→ DIRECTIONS FOR THIS TASK
Below are several records. Retype exactly those lines running from the one with "Column: JEM_20201601_TableS1.xlsx-Naïve_T_cells-gene" through the one with "Caption: changes following", end lines included, and no others.

→ RECORDS SHOWN
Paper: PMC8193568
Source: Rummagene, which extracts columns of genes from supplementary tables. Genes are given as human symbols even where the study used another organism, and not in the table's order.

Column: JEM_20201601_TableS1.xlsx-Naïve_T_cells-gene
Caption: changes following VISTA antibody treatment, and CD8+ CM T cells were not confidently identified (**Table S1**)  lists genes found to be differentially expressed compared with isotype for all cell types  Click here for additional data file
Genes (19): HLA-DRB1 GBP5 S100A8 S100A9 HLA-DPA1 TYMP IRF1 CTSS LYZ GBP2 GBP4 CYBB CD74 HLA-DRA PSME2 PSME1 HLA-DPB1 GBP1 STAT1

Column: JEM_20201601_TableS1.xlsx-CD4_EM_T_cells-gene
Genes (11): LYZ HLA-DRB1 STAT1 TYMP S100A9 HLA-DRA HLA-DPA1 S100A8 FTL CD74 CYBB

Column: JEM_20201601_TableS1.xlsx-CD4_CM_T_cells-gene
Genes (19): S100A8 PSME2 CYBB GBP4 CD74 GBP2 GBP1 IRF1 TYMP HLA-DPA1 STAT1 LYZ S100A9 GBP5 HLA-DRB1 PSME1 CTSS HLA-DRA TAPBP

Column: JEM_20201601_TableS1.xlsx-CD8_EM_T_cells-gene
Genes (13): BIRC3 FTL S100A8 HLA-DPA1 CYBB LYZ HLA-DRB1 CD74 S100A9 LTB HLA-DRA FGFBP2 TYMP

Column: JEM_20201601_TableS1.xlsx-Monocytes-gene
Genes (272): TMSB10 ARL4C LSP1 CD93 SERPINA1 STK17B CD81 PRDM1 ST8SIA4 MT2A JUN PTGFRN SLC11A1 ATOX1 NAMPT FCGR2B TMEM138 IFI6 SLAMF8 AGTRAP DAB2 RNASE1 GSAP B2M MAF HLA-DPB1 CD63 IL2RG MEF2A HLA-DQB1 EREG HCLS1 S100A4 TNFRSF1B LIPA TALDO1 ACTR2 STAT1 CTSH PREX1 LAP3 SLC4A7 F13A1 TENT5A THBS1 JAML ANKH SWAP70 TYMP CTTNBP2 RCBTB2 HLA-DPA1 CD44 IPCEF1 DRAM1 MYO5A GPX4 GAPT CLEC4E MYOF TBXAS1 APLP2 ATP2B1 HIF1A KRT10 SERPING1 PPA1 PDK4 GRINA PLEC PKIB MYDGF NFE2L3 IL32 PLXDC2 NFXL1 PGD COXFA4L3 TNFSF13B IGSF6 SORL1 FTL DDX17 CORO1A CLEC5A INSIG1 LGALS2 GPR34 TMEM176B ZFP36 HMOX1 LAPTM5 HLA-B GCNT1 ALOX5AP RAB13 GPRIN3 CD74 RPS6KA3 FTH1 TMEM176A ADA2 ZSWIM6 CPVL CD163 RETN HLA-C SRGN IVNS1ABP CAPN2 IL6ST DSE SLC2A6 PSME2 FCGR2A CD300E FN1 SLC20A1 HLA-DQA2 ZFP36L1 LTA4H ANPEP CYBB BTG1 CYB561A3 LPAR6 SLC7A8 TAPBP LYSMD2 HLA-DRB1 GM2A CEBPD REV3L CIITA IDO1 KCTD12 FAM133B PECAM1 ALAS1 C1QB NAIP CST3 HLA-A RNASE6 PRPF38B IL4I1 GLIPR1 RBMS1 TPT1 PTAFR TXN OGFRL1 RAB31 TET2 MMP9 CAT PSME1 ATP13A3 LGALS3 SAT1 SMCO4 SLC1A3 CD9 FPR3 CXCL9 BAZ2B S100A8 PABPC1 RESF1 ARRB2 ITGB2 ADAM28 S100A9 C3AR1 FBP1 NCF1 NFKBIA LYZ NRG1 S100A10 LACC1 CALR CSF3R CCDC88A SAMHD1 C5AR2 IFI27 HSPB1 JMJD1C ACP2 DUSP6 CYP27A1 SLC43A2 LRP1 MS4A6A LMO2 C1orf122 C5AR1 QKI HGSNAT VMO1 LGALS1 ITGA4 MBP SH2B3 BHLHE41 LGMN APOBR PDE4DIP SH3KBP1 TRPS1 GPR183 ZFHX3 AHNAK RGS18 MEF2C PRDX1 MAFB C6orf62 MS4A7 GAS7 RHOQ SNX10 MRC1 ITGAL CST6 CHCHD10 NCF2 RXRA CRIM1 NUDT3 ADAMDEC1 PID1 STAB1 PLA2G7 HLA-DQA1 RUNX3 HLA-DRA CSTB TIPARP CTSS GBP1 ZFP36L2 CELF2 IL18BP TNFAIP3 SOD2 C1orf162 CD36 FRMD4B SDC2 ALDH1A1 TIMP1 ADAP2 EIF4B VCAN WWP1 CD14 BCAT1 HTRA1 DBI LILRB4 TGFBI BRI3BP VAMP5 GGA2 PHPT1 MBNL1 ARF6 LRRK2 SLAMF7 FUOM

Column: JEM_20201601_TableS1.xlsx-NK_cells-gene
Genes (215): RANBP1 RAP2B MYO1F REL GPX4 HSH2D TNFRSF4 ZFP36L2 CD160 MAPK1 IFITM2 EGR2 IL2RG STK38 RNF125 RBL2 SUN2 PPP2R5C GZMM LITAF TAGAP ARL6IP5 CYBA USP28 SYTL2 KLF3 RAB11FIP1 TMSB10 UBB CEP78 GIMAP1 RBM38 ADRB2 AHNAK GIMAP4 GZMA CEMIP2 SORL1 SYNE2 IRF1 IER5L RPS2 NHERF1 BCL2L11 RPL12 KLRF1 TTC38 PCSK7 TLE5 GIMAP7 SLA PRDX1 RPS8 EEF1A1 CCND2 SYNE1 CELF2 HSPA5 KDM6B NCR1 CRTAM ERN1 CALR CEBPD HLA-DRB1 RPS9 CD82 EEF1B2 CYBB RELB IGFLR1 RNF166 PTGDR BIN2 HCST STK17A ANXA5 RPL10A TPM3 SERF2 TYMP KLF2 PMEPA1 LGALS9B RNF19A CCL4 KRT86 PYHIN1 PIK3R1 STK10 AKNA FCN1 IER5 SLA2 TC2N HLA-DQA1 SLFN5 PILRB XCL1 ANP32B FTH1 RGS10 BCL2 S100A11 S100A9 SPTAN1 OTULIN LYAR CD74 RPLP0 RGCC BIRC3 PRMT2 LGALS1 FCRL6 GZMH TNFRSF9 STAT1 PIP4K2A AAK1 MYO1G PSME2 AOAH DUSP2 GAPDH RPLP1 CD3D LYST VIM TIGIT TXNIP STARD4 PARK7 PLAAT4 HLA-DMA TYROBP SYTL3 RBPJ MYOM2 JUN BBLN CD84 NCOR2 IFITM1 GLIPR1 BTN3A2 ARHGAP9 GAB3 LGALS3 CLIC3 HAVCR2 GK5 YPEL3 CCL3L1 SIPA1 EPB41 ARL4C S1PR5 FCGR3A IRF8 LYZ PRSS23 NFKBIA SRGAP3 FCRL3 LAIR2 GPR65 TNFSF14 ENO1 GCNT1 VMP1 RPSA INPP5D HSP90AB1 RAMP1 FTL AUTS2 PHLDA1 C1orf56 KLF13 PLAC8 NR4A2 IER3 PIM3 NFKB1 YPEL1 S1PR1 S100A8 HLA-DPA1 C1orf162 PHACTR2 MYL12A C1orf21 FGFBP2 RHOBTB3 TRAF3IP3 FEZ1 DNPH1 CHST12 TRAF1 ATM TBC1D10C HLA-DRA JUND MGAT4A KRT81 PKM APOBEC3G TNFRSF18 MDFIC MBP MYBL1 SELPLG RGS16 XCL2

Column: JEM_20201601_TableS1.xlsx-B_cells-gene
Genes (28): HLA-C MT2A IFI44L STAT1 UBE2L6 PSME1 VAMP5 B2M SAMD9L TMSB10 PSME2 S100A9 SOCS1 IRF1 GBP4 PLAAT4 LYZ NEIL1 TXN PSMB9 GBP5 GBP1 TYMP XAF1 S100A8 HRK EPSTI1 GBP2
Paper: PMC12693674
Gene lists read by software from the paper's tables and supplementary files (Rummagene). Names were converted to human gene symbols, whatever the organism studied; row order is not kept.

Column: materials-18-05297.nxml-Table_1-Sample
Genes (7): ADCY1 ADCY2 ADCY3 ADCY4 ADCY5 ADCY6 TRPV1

→ RESULT OF THIS TASK
Column: JEM_20201601_TableS1.xlsx-Naïve_T_cells-gene
Caption: changes following VISTA antibody treatment, and CD8+ CM T cells were not confidently identified (**Table S1**)  lists genes found to be differentially expressed compared with isotype for all cell types  Click here for additional data file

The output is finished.